§ DATA SHOWN
== == ==

PTER, FOXO4, MIP, PDGFRL, PROSER2, GPR160, ATP2A3, CCDC178, SULT2B1, GCGR, ANKRD40CL, RND2, MUC4, SORT1, SYK, NOXO1, ENHO, RHBG, DAB1, CYP2R1, SYN1, PM20D1, DRD4, KCNJ16, LOC200726,
HBG1, TMEM198, NXNL1, DUSP8, IL31, DLK2, ZNF485, OR6A2, PRKCG, TCP10L, TSPAN11, TMEM248, SPIB, DRC7, CD79A, CA7, PGAM2, RASL11B, MERTK, SCTR, XK, CTPS2, CCL24, EFNA5, EPX,
PP12613, KLF8, REEP5, WDR64, RBP1, ACER2, CHGB, CPA5, ELAPOR1, OR2B2, RAB6C, CHDH, RNF144B, SHISA3, LOC100130417, IQCJ-SCHIP1, SEC14L4, ZNF804A, ARHGAP44, FGF10, CYP3A7, ITM2B, PCDHGB6, ALS2, RGS7,
TLE2, MCTP1, ARHGAP20, CFTR, TRAPPC5, NTRK3, MIR4698, SCT, MIR504, DCX, YES1, NOS1, FLJ22184, ALKAL1, PLAT, SLAIN1, CYP1B1, LCN2, CHMP7, AMHR2, CCDC124, SEMG1, ESYT3, PRRG4, GREP1,
PLXNC1, KIAA1755, LRRC74A, SP5, OPRK1, LAMA5, LGMN, TEKT2, LOC100505633, AOC3, ENTREP2, LOC390858, CFAP221, CFAP58, ADRA2C, MARCHF9, MAGEL2, GRM7, PRPS2, CNR2, BCAS1, LUZP2, MIR569, PIK3AP1, PLIN5,
CD300A, PLXDC2, TNFRSF13C, DAO, MAST1, PCDH7, GNGT2, MTNR1A, NCAN, CELA3A, STXBP2, DAPK2, IFNA22P, PGR, DLL3, FUT2BP, TYMP, MTFMT, IGFBPL1, HLA-DQA1, ASTN2, FHIP1A, RASAL1, ZNF204P, RPS26P11,
TEX101, MIR4285, MUC17, LOC389332, HJV, SULF2, ENAM, PTGIS, AK4, FSCN2, GPR88, RGS6, DES, FOXI2, IQGAP3, COL14A1, PRLH, SYT7, CECR3, ASCL4, GRIN1, KLK4, CDHR5, LOC100128076, WWC1,
CA11, SLC8B1, CLVS2, PCDH17, CFAP97D1, TMEM233, DTNA, C2orf80, VGLL1, COL9A2, SLC17A8, SAA3P, LINC01621, MIR4277, B4GALNT2, SACK1C, MIR935, ANKRD55, OR2S2, AADAC, CYP2A6, KCTD1, MIR4670, NPAS1, ADGRA1,
AADACL4, KCNJ11, HSPA12B, SHCBP1L, KLK1, HMGA1P7, ERO1B, RPS6KA1, MIR4764, AMPD1, CRB2, EBI3, TNNT1, FAM117A, CEACAM3, ENTPD3, GSTA1, LOC341056, MAP3K20-AS1, LOC285375, NCCRP1, C7orf33, DOCK8, FREM3, FBXO44,
CYGB, LRP2, TTC24, ACY3, LOC100288524, PRODH, ACOT12, FLJ36777, FBN2, LRATD2, MT1IP, KRTAP5-11, KBTBD11, ARHGAP45, LRRC37A5P, EPHX3, ACSBG2, AQP8, ZNF283, KNG1, LOC440925, ITIH6, LY75-CD302, TECTA, ZNF853,
DNAJA4, ZNF32-AS3, REM1, C2orf15, IL1RAPL1, MIR663A, CGREF1, DMRT1, PALM3, IL27RA, BOD1L2, KLHL23, CCKBR, ADAM8, ICA1, GALNT13, LRRC55, MCOLN3, CA2, TGIF1, SPECC1, LOC648809, LOC100128811, CGNL1, MIR4518,
SLC38A3, MTHFS, MEIOC, LOC338651, TFAP2D, CHST8, NR4A1, CA9, TUBB4A, LINC01558, AGT, L3MBTL2, FRMD3, MBOAT4, MATK, DYDC2, ALDH2, IFNLR1, ICAM1, ITGA8, LOC100131320, RGCC, PRR35, KCNT1, SMTNL2,
EMBP1, VWA1, KCTD8, MIR3687, FAM78B, CYP7B1, CALY, FHDC1, GRIN3B, LOC388553, KRT7, C16orf89, TMEM121B, HDDC2, LOC100240734, ATRNL1, RDH8, KRTAP10-2, UNC5C, CTSV, PTPRE, NCF2, SHE, SUN3, MIR483,
GSC2, MIR548H2, EPS8L1, CPZ, CREG2, NACA4P, CKM, PGBDF, MYOT, ALOX15P1, APOL1, SELE, TGIF2, GABRB2, MYH13, EDARADD, PRKCB, SYNGR3, FAM110C, PIK3CD, SIK1, ACP7, PEX5L, LRRC3C, C9orf72,
RNASE13, CACNA2D4, VWDE, NTRK2, PTGER3, ETNPPL, LRG1, PIK3CD-AS1, HRG, LRRC14B, MXRA5, TMEM179, KCNN1, SNX29P2, GLB1L3, NEDD9, KRT71, CSHL1, DYDC1, DOK6, LOC339807, CEMIP, CTNNA3, MFAP5, H1-3,
GPR33, HLA-DRB6, GAPDHS, CPLX2, MEGF6, BTBD17, FIMP1, ATP12A, CBS, LOC100133991, LRRFIP1, SGPP2, PRX, HPVC1, NANOG, EDIL3, RNF222, PNMT, RFX6, USP44, VEPH1, PRSS3P2, KREMEN2, KCNMB4, PLA2G3,
HPCA, LY6H, LSAMP, TBC1D3P5, ZCCHC18, SERPINA5, HAAO, A4GALT, AKAP19, SHISAL2A, RASGEF1B, RNASE6, FLT4, SLC5A5, CRISPLD2, TCF15, KRTAP9-8, TP53INP2, GSTA2, DNAH7, AKAP6, B3GNT5, ARAP2, SNORD26, HMGXB4,
LOC644554, ENTHD1, ZSCAN4, P2RY2, MIER2, PEAK3, LAX1, ZNF334, MIR3150A, GABRR3, TMPRSS7, AFF2, LOC283392, LYVE1, CRYBB2, MAT1A, ELAVL4, COPE, COL4A4, HAS3, SLC11A1, MSC, SOX2, BAIAP2L1, FNDC5,
MFSD6L, C7, LOC286135, NMRK2, CEP162, MYBPC2, TEX261, AKR1B10, NPVF, SCGB1A1, GNG4, CES1, F2RL1, BBOX1, H1-7, TMEM202, LOC100129213, SV2C, MICOS13, LRP5, SHFL, SYNDIG1, ALKAL2, MIR3648-1, SULT1A2,
MIR885, EBF4, ECEL1P2, CNTN5, MIR532, GATA6, IL15RA, C19orf38, CA13, GSTP1, GDF15, MLXIPL, LOC440335, CYRIA, KRTAP9-1, ELMO1, LKAAEAR1, WFDC9, ODAPH, SLC7A3, DEUP1, CACNA1S, XKR7, FUT1, CCDC184,
MTUS1, TRMT10C, SLC68A1, NICOL1, SLC23A2, KCNQ5, ARR3, MARCHF11, MIR4268, BID, NHLH1, STXBP5L, HSPA7, TSLP, CELSR2, SHANK3, MARVELD3, DEFB127, SMAP2, MIR205HG, GIPR, SERTM2, LZTS3, RIT2, DISP3,
ARHGAP4, LOC100130093, LOC149773, THEMIS, TTR, BCL6B, LOC100132781, STMN3, SLC40A1, TTC7B, ERICH3, CARD14, RORB, MIR4443, CLEC7A, PRXL2A, RAB19, CD163L1, MIR3665, LOC643669, C7orf25, GRIA1, FGA, GMNC, PACRG,
CDH1, LINC00158, TBC1D31, RIMS1, FBXO40, TMEM170B, DDX49, PEPD, BCL2L14, RASGEF1C, PDXDC1, PSMD11, P2RY1, SLC38A1, EPB41L4A, MANSC1, KCNQ1, PPP1R14D, LRRIQ4, KIAA1217, RBM47, MX2, LOC100506779, EXPH5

== == ==

§ WHAT TO PRODUCE
Reproduce the entries in full, exactly as written.

§ TASK SOLUTION
PTER, FOXO4, MIP, PDGFRL, PROSER2, GPR160, ATP2A3, CCDC178, SULT2B1, GCGR, ANKRD40CL, RND2, MUC4, SORT1, SYK, NOXO1, ENHO, RHBG, DAB1, CYP2R1, SYN1, PM20D1, DRD4, KCNJ16, LOC200726,
HBG1, TMEM198, NXNL1, DUSP8, IL31, DLK2, ZNF485, OR6A2, PRKCG, TCP10L, TSPAN11, TMEM248, SPIB, DRC7, CD79A, CA7, PGAM2, RASL11B, MERTK, SCTR, XK, CTPS2, CCL24, EFNA5, EPX,
PP12613, KLF8, REEP5, WDR64, RBP1, ACER2, CHGB, CPA5, ELAPOR1, OR2B2, RAB6C, CHDH, RNF144B, SHISA3, LOC100130417, IQCJ-SCHIP1, SEC14L4, ZNF804A, ARHGAP44, FGF10, CYP3A7, ITM2B, PCDHGB6, ALS2, RGS7,
TLE2, MCTP1, ARHGAP20, CFTR, TRAPPC5, NTRK3, MIR4698, SCT, MIR504, DCX, YES1, NOS1, FLJ22184, ALKAL1, PLAT, SLAIN1, CYP1B1, LCN2, CHMP7, AMHR2, CCDC124, SEMG1, ESYT3, PRRG4, GREP1,
PLXNC1, KIAA1755, LRRC74A, SP5, OPRK1, LAMA5, LGMN, TEKT2, LOC100505633, AOC3, ENTREP2, LOC390858, CFAP221, CFAP58, ADRA2C, MARCHF9, MAGEL2, GRM7, PRPS2, CNR2, BCAS1, LUZP2, MIR569, PIK3AP1, PLIN5,
CD300A, PLXDC2, TNFRSF13C, DAO, MAST1, PCDH7, GNGT2, MTNR1A, NCAN, CELA3A, STXBP2, DAPK2, IFNA22P, PGR, DLL3, FUT2BP, TYMP, MTFMT, IGFBPL1, HLA-DQA1, ASTN2, FHIP1A, RASAL1, ZNF204P, RPS26P11,
TEX101, MIR4285, MUC17, LOC389332, HJV, SULF2, ENAM, PTGIS, AK4, FSCN2, GPR88, RGS6, DES, FOXI2, IQGAP3, COL14A1, PRLH, SYT7, CECR3, ASCL4, GRIN1, KLK4, CDHR5, LOC100128076, WWC1,
CA11, SLC8B1, CLVS2, PCDH17, CFAP97D1, TMEM233, DTNA, C2orf80, VGLL1, COL9A2, SLC17A8, SAA3P, LINC01621, MIR4277, B4GALNT2, SACK1C, MIR935, ANKRD55, OR2S2, AADAC, CYP2A6, KCTD1, MIR4670, NPAS1, ADGRA1,
AADACL4, KCNJ11, HSPA12B, SHCBP1L, KLK1, HMGA1P7, ERO1B, RPS6KA1, MIR4764, AMPD1, CRB2, EBI3, TNNT1, FAM117A, CEACAM3, ENTPD3, GSTA1, LOC341056, MAP3K20-AS1, LOC285375, NCCRP1, C7orf33, DOCK8, FREM3, FBXO44,
CYGB, LRP2, TTC24, ACY3, LOC100288524, PRODH, ACOT12, FLJ36777, FBN2, LRATD2, MT1IP, KRTAP5-11, KBTBD11, ARHGAP45, LRRC37A5P, EPHX3, ACSBG2, AQP8, ZNF283, KNG1, LOC440925, ITIH6, LY75-CD302, TECTA, ZNF853,
DNAJA4, ZNF32-AS3, REM1, C2orf15, IL1RAPL1, MIR663A, CGREF1, DMRT1, PALM3, IL27RA, BOD1L2, KLHL23, CCKBR, ADAM8, ICA1, GALNT13, LRRC55, MCOLN3, CA2, TGIF1, SPECC1, LOC648809, LOC100128811, CGNL1, MIR4518,
SLC38A3, MTHFS, MEIOC, LOC338651, TFAP2D, CHST8, NR4A1, CA9, TUBB4A, LINC01558, AGT, L3MBTL2, FRMD3, MBOAT4, MATK, DYDC2, ALDH2, IFNLR1, ICAM1, ITGA8, LOC100131320, RGCC, PRR35, KCNT1, SMTNL2,
EMBP1, VWA1, KCTD8, MIR3687, FAM78B, CYP7B1, CALY, FHDC1, GRIN3B, LOC388553, KRT7, C16orf89, TMEM121B, HDDC2, LOC100240734, ATRNL1, RDH8, KRTAP10-2, UNC5C, CTSV, PTPRE, NCF2, SHE, SUN3, MIR483,
GSC2, MIR548H2, EPS8L1, CPZ, CREG2, NACA4P, CKM, PGBDF, MYOT, ALOX15P1, APOL1, SELE, TGIF2, GABRB2, MYH13, EDARADD, PRKCB, SYNGR3, FAM110C, PIK3CD, SIK1, ACP7, PEX5L, LRRC3C, C9orf72,
RNASE13, CACNA2D4, VWDE, NTRK2, PTGER3, ETNPPL, LRG1, PIK3CD-AS1, HRG, LRRC14B, MXRA5, TMEM179, KCNN1, SNX29P2, GLB1L3, NEDD9, KRT71, CSHL1, DYDC1, DOK6, LOC339807, CEMIP, CTNNA3, MFAP5, H1-3,
GPR33, HLA-DRB6, GAPDHS, CPLX2, MEGF6, BTBD17, FIMP1, ATP12A, CBS, LOC100133991, LRRFIP1, SGPP2, PRX, HPVC1, NANOG, EDIL3, RNF222, PNMT, RFX6, USP44, VEPH1, PRSS3P2, KREMEN2, KCNMB4, PLA2G3,
HPCA, LY6H, LSAMP, TBC1D3P5, ZCCHC18, SERPINA5, HAAO, A4GALT, AKAP19, SHISAL2A, RASGEF1B, RNASE6, FLT4, SLC5A5, CRISPLD2, TCF15, KRTAP9-8, TP53INP2, GSTA2, DNAH7, AKAP6, B3GNT5, ARAP2, SNORD26, HMGXB4,
LOC644554, ENTHD1, ZSCAN4, P2RY2, MIER2, PEAK3, LAX1, ZNF334, MIR3150A, GABRR3, TMPRSS7, AFF2, LOC283392, LYVE1, CRYBB2, MAT1A, ELAVL4, COPE, COL4A4, HAS3, SLC11A1, MSC, SOX2, BAIAP2L1, FNDC5,
MFSD6L, C7, LOC286135, NMRK2, CEP162, MYBPC2, TEX261, AKR1B10, NPVF, SCGB1A1, GNG4, CES1, F2RL1, BBOX1, H1-7, TMEM202, LOC100129213, SV2C, MICOS13, LRP5, SHFL, SYNDIG1, ALKAL2, MIR3648-1, SULT1A2,
MIR885, EBF4, ECEL1P2, CNTN5, MIR532, GATA6, IL15RA, C19orf38, CA13, GSTP1, GDF15, MLXIPL, LOC440335, CYRIA, KRTAP9-1, ELMO1, LKAAEAR1, WFDC9, ODAPH, SLC7A3, DEUP1, CACNA1S, XKR7, FUT1, CCDC184,
MTUS1, TRMT10C, SLC68A1, NICOL1, SLC23A2, KCNQ5, ARR3, MARCHF11, MIR4268, BID, NHLH1, STXBP5L, HSPA7, TSLP, CELSR2, SHANK3, MARVELD3, DEFB127, SMAP2, MIR205HG, GIPR, SERTM2, LZTS3, RIT2, DISP3,
ARHGAP4, LOC100130093, LOC149773, THEMIS, TTR, BCL6B, LOC100132781, STMN3, SLC40A1, TTC7B, ERICH3, CARD14, RORB, MIR4443, CLEC7A, PRXL2A, RAB19, CD163L1, MIR3665, LOC643669, C7orf25, GRIA1, FGA, GMNC, PACRG,
CDH1, LINC00158, TBC1D31, RIMS1, FBXO40, TMEM170B, DDX49, PEPD, BCL2L14, RASGEF1C, PDXDC1, PSMD11, P2RY1, SLC38A1, EPB41L4A, MANSC1, KCNQ1, PPP1R14D, LRRIQ4, KIAA1217, RBM47, MX2, LOC100506779, EXPH5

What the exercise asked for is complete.